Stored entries
★ ★ ★ ★

# Chloroalkane and chloroalkene degradation - Salmonella enterica subsp. enterica serovar Typhimurium UK-1
KEGG pathway sej00625
Organism: Salmonella enterica subsp. enterica serovar Typhimurium UK-1 (Prokaryotes > Bacteria > Enterobacteria > Salmonella)
Class: Metabolism > Xenobiotics biodegradation and metabolism

Reactions
- Chloroacetic acid => Glycolate. Chloroacetic acid + H2O <=> Glycolate + Hydrochloric acid (R05287, EC 3.8.1.3). Catalysed by haloacetate dehalogenase: STMUK_0338.
- trans-3-Chloro-2-propene-1-ol => trans-3-Chloroallyl aldehyde. trans-3-Chloro-2-propene-1-ol + NAD+ <=> trans-3-Chloroallyl aldehyde + NADH + H+ (R05233, EC 1.1.1.1). Catalysed by alcohol dehydrogenase: STMUK_4029; S-(hydroxymethyl)glutathione dehydrogenase / alcohol dehydrogenase: STMUK_1596; acetaldehyde dehydrogenase / alcohol dehydrogenase: adhE (STMUK_1722); alcohol dehydrogenase, propanol-preferring: adhA (STMUK_1536).
- cis-3-Chloro-2-propene-1-ol => cis-3-Chloroallyl aldehyde. cis-3-Chloro-2-propene-1-ol + NAD+ <=> cis-3-Chloroallyl aldehyde + NADH + H+ (R05234, EC 1.1.1.1). Catalysed by alcohol dehydrogenase: STMUK_4029; S-(hydroxymethyl)glutathione dehydrogenase / alcohol dehydrogenase: STMUK_1596; acetaldehyde dehydrogenase / alcohol dehydrogenase: adhE; alcohol dehydrogenase, propanol-preferring: adhA.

★ ★ ★ ★

• Exercise: Could you reproduce, exactly, every line above from the line with "- Chloroacetic acid" to the line with "- trans-3-Chloro-2-propene-1-ol =>", and no other line? Both ends count.

• Final answer:
- Chloroacetic acid => Glycolate. Chloroacetic acid + H2O <=> Glycolate + Hydrochloric acid (R05287, EC 3.8.1.3). Catalysed by haloacetate dehalogenase: STMUK_0338.
- trans-3-Chloro-2-propene-1-ol => trans-3-Chloroallyl aldehyde. trans-3-Chloro-2-propene-1-ol + NAD+ <=> trans-3-Chloroallyl aldehyde + NADH + H+ (R05233, EC 1.1.1.1). Catalysed by alcohol dehydrogenase: STMUK_4029; S-(hydroxymethyl)glutathione dehydrogenase / alcohol dehydrogenase: STMUK_1596; acetaldehyde dehydrogenase / alcohol dehydrogenase: adhE (STMUK_1722); alcohol dehydrogenase, propanol-preferring: adhA (STMUK_1536).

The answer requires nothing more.